GREENSBORO, N.C. — Some games don’t need hype. They just have history.
This Friday night, when St. Christopher Academy tips off its preseason against New Garden Friends School, it won’t just mark the beginning of another high school basketball season in North Carolina — it’ll mark the continuation of a story that started decades ago in gymnasiums and driveways, when two brothers fell in love with the same game.
Brian Clifton — the elder statesman, the architect, the visionary who once helped launch one of the most respected grassroots basketball programs in the country — will walk the sidelines again, this time as head coach of St. Christopher Academy. Across from him, wearing the other team’s colors, will be his younger brother, Dwon Clifton, the man who unknowingly lit the spark that brought Brian into coaching all those years ago.
This isn’t just brother versus brother. This is teacher versus inspiration.
The Return
For those who know North Carolina basketball, the name Clifton carries weight. Before hashtags and NIL deals, before mixtapes and viral crossovers, Brian Clifton was building something real — a culture. His D-ONE Sports program became synonymous with development, discipline, and opportunity, producing players who would go on to UNC Chapel Hill, Duke, NC State, Arkansas, Arizona, Kentucky, Clemson, Oklahoma State, Oklahoma, Wake Forest, Baylor, Oregon State, Arkansas, Michigan and the pros.
And then, he stepped away.
Now, after a long hiatus from the high school sidelines, he’s back — sharper, steadier, and maybe a little sentimental. His new venture, St. Christopher Academy, is more than a team; it’s a mission.
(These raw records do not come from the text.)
microRNA: rno-miR-151-3p
Species: Rattus norvegicus
Database: miRDB v6.0
Method: targets predicted by MirTarget, scored from 50 to 100; a score above 80 is most likely real

Predicted targets, score 80 to 90 (16):
- Eif2a (eukaryotic translation initiation factor 2A)
- Sim1 (SIM bHLH transcription factor 1)
- Clk1 (CDC-like kinase 1)
- Fdx1 (ferredoxin 1)
- Tmem185a (transmembrane protein 185A)
- Psma1 (proteasome 20S subunit alpha 1)
- Slc30a10 (solute carrier family 30, member 10)
- Pabpc6 (poly(A) binding protein, cytoplasmic 6)
- Parp14 (poly (ADP-ribose) polymerase family, member 14)
- Clasp2 (cytoplasmic linker associated protein 2)
- Cln5 (CLN5 lysosomal BMP synthase)
- Nbr1 (NBR1, autophagy cargo receptor)
- Dennd2c (DENN domain containing 2C)
- Zrsr2-ps1 (zinc finger (CCCH type), RNA binding motif and serine/arginine rich 2, pseudogene 1)
- Eif3a (eukaryotic translation initiation factor 3, subunit A)
- Atp2a2 (ATPase sarcoplasmic/endoplasmic reticulum Ca2+ transporting 2)

Predicted targets, score 90 to 100 (8):
- Ago3 (argonaute RISC catalytic component 3)
- Btbd1 (BTB domain containing 1)
- Nsun4 (NOP2/Sun RNA methyltransferase 4)
- Ppp4r4 (protein phosphatase 4, regulatory subunit 4)
- Romo1 (reactive oxygen species modulator 1)
- Tex47 (testis expressed 47)
- Tgif1 (TGFB-induced factor homeobox 1)
- Thoc2 (THO complex subunit 2)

A place that marries basketball IQ with academic structure, where accountability is the standard and the scoreboard isn’t the only measure of growth.
But if Brian’s comeback is the headline, the heart of the story is who’s waiting for him on the opposite bench.
The Foundation
Dwon Clifton didn’t just follow in his big brother’s footsteps — he helped draw the first lines.
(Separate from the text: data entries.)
- ACADS: red, (biallelic; Acyl-CoA dehydrogenase, short-chain, deficiency of, MIM# 201470; MONDO:0008722)
- SATB2: green, (unknown)
- ATP6V0C: green, (monoallelic; Epilepsy, early-onset, with or without developmental delay, MIM#620465; neurodevelopmental disorder (MONDO:0700092), ATP6V0C-related)
- NDUFS1: green, (biallelic; Mitochondrial complex I deficiency, nuclear type 5 - MIM#618226) PMID:24952175 PMID:20382551
- NFIA: green, (monoallelic; Brain malformations with or without urinary tract defects - MIM#613735) PMID:35018717 PMID:33973697
- ROBO3: green, (unknown)
- LRP2: green, (biallelic; Donnai-Barrow syndrome, MIM#222448) PMID:17632512
- EPG5 (ectopic P-granules 5 autophagy tethering factor): green, (biallelic; Vici syndrome, MIM# 242840) PMID:23222957 PMID:26917586
- NBN: green, (unknown)
- SOX3 (SRY-box transcription factor 3): red, (x-linked; Mental retardation, X-linked, with isolated growth hormone deficiency, MIM#300123; Panhypopituitarism, X-linked, MIM#312000) PMID:29175558 PMID:30125608
- RXYLT1: green, (unknown)
- KAT6B: green, (unknown)
- FARS2: green, (unknown)
- CPLANE1: green, (unknown)
- RAB18: green, (biallelic; Warburg micro syndrome 3, MIM# 614222) PMID:11237903 PMID:23420520
- SLIT2: red, (unknown) PMID:22349628
- PPP2R5D: red, (unknown)
- RARS2: green, (unknown)
- ERCC1: green, (unknown)
- PYCR1: green, (unknown)
- USP14: green, (biallelic; Syndromic disease MONDO:0002254, USP14-related; Distal arthrogryposis, corpus callosum anomalies, and dysmorphic features) PMID:38469793
- NFIX: green, (unknown)
- SLC12A6: green, (biallelic; Agenesis of the corpus callosum with peripheral neuropathy, MIM# 218000) PMID:31439721 PMID:27485015
- ZBTB20: green, (unknown)
- IGBP1: red, (unknown; Corpus callosum, agenesis of, with mental retardation, ocular coloboma and micrognathia, MIM# 300472) PMID:14556245
- NDUFAF3: amber, (biallelic; Mitochondrial complex I deficiency, nuclear type 18 - MIM#618240) PMID:27986404 PMID:29344937
- MAP2K2: green, (unknown)
- BUB1B: green, (unknown)
- INPP5E: green, (unknown)
- ARFGEF2: green, (unknown)
- CDH2: green, (monoallelic; Intellectual disability; corpus callosum abnormalities) PMID:31585109
- EFTUD2: green, (unknown)
- GMPPB: green, (unknown)
- NEXN: red, (both monoallelic and biallelic (but biallelic mutations cause a more severe disease form); Lethal fetal cardiomyopathy; Hydrops fetalis) PMID:33947203 PMID:33949776
- PORCN: green, (unknown)
- PEX5: green, (unknown)
- POMT1: green, (unknown)
- VRK1: green, (unknown)
- PEX19: green, (unknown)
- AMT: green, (biallelic; Glycine encephalopathy MIM#605899) PMID:33791923
- MTFMT: green, (unknown)
- KRAS: green, (unknown)
- SMO: green, (monoallelic; Curry-Jones syndrome, somatic mosaic 601707) PMID:27236920
- SETBP1 (SET binding protein 1): green, (unknown)
- RAF1: green, (unknown)
- B3GNT2: red, (biallelic; Muscular dystrophy-dystroglycanopathy) PMID:23359570 PMID:23877401
- SMARCB1: green, (unknown)
- CCDC93: red, (biallelic; Ritscher-Schinzel syndrome, MONDO:0019078, CCDC93-related)
- OFD1: green, (unknown)
- RBMX: green, (x-linked; Intellectual developmental disorder, syndromic 11, Shashi type, MIM#300238; Gustavson syndrome, MIM# 309555) PMID:25256757 PMID:34260915
- AHI1: green, (unknown)
- ZIC2: green, (unknown)
- CWF19L1: green, (unknown)
- KISS1R: green, (unknown)
- CUL4B: green, (unknown)
- ASPM: green, (biallelic; Microcephaly 5, primary, autosomal recessive, MIM#608716) PMID:29243349 PMID:19028728
- MTOR: green, (unknown)
- NUDT2 (nudix hydrolase 2): green, (biallelic; Intellectual developmental disorder with or without peripheral neuropathy MIM#619844)
- ATP6V0A2: green, (unknown)
- SLC1A4: green, (unknown)
- C2CD3: green, (unknown)
- GNRH1: red, (biallelic; Hypogonadotropic hypogonadism 12 with or without anosmia, MIM# 614841)
- PNPT1: green, (biallelic; Combined oxidative phosphorylation deficiency 13 (MIM#614932)) PMID:31752325
- NDUFA12: red, (biallelic; Mitochondrial complex I deficiency, nuclear type 23 618244) PMID:21617257 PMID:33715266
- ABAT: red, (biallelic; GABA-transaminase deficiency, MIM#613163) PMID:10407778 PMID:20052547
- TUBA1A: green, (unknown)
- PAK1: green, (monoallelic; Intellectual developmental disorder with macrocephaly, seizures, and speech delay (MIM 618158)) PMID:37820543
- L2HGDH (L-2-hydroxyglutarate dehydrogenase): green, (unknown)
- PCYT2 (phosphate cytidylyltransferase 2, ethanolamine): green, (unknown)
- NDUFB3: red, (biallelic; Mitochondrial complex I deficiency, nuclear type 25, MIM# 618246; MONDO:0032629) PMID:22499348 PMID:27091925
- U2AF2: amber, (monoallelic; Developmental delay, dysmorphic facies, and brain anomalies, MIM# 620535) PMID:34112922 PMID:37092751
- ETFDH: red, (biallelic; Glutaric acidemia IIC, MIM#231680)
- HYLS1: green, (biallelic; Hydrolethalus syndrome (MIM#236680)) PMID:15843405 PMID:18648327
- B4GAT1: green, (biallelic; Muscular dystrophy-dystroglycanopathy (congenital with brain and eye anomalies), type A, 13 MIM# 615287) PMID:23359570 PMID:23877401
- PDHA1: green, (unknown)
- POMK: green, (unknown)
- SPG11: green, (unknown)
- PDHX: green, (unknown)
- PNKP: green, (unknown)
- ATP7A: green, (unknown)
- SURF1: green, (unknown)
- TUBB: green, (unknown)
- GTF3C1: amber, (biallelic; Neurodevelopmental disorder, MONDO:0700092, GTF3C1-related)
- MMACHC: red, (biallelic; Methylmalonic aciduria and homocystinuria, cblC type, MIM#277400)
- KIF21A: green, (monoallelic; Fibrosis of extraocular muscles, congenital, 1/3B, MIM#135700) PMID:37921537 PMID:39643435
- DUSP6: red, (monoallelic; Hypogonadotropic hypogonadism 19 with or without anosmia - MIM#615269) PMID:32389901 PMID:23643382
- EXOSC3: green, (unknown)
- RNASEH2A: green, (unknown)
- ARX: green, (unknown)
- ERBB2 (erb-b2 receptor tyrosine kinase 2): red, (unknown)
- TTC19: green, (unknown)
- EBP: green, (unknown)
- STRA6: green, (unknown)
- ACTB: green, (unknown)
- GCDH: red, (biallelic; Glutaric aciduria, type I MIM#231670)
- DCX: green, (unknown)
- MYCN: green, (unknown)
- HRAS: green, (unknown)
- SNIP1: red, (biallelic; Psychomotor retardation, epilepsy, and craniofacial dysmorphism, 614501) PMID:22279524 PMID:34570759
- DYNC1H1: green, (unknown)
- ANOS1: green, (unknown)
- PIGA: red, (x-linked; Multiple congenital anomalies-hypotonia-seizures syndrome 2, MIM# 300868, MONDO:0010466)
- EPHB2: red, (unknown) PMID:26148571
- RMND1: green, (biallelic; Combined oxidative phosphorylation deficiency 11 MIM#614922) PMID:23022098
- TBX22: green, (unknown)
- KIF7: green, (unknown)
- XPNPEP3: red, (biallelic; Nephronophthisis-like nephropathy 1, OMIM #613159) PMID:20179356
- ERLIN2: green, (unknown)
- ZEB1: amber, (monoallelic; Corpus callosum abnormalities MONDO:0009022) PMID:24780443 PMID:28284480
- KNL1: green, (unknown)
- IGF1: green, (unknown)
- FGFR2: green, (unknown)
- TUBG1: green, (unknown)
- DCC: green, (monoallelic; Agenesis of the corpus callosum) PMID:31697046
- RPS6KA3: green, (unknown)
- KIF11: red, (monoallelic; Microcephaly with or without chorioretinopathy, lymphoedema, or mental retardation, MIM# 152950; MONDO:0007918)
- FIG4: green, (unknown)
- NDUFAF2: red, (biallelic; Mitochondrial complex I deficiency, nuclear type 10 - MIM#618233) PMID:33528536 PMID:34364746
- SNX10: green, (unknown)
- CREB1: red, (monoallelic; Agenesis of corpus callosum, MONDO:0009022) PMID:22267179
- WDR11 (WD repeat domain 11): green, (unknown)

Before Brian built programs, Dwon played the game with a kind of passion and precision that made his older brother take notice.
“He’s the reason I started coaching,” Brian has said more than once.
Dwon’s journey took him through Clemson and UNCG, and eventually into coaching and mentorship at New Garden Friends School, where he’s become known for molding players into complete young men — confident, prepared, grounded. His teams play with a reflection of his demeanor: composed, unselfish, quietly intense.
This week, his players will face a team coached by the man who used to drive him to practice. The brother who once diagrammed his jump shot, who taught him about spacing and angles and the weight of leadership.
When the ball goes up Friday night, the crowd might see two coaches pacing and calling plays — but the Cliftons will see something else entirely.
They’ll see every driveway game that ended in laughter. Every argument about zone defense. Every dream they once shared about helping young players find their path through basketball.
The moment isn’t about rivalry — it’s about reflection.
“I don’t think either one of them will say it, but this means something,” a longtime North Carolina basketball insider said. “It’s not about who wins. It’s about who they’ve both become.”
The Game Beyond the Game
At its core, this matchup is what makes high school basketball special — not just the competition, but the connection.
Both programs — St. Christopher Academy and New Garden Friends — exist for something deeper than trophies. They’re about giving kids a framework for life.
That’s the legacy both brothers share, no matter what the scoreboard says when the buzzer sounds.
And maybe that’s what makes this so poetic — that Brian’s return to coaching high school basketball begins not against a rival, but alongside the person who started it all.
Because in the Clifton family, basketball was never just a game. It was the glue.
And this Friday, that bond takes center court again.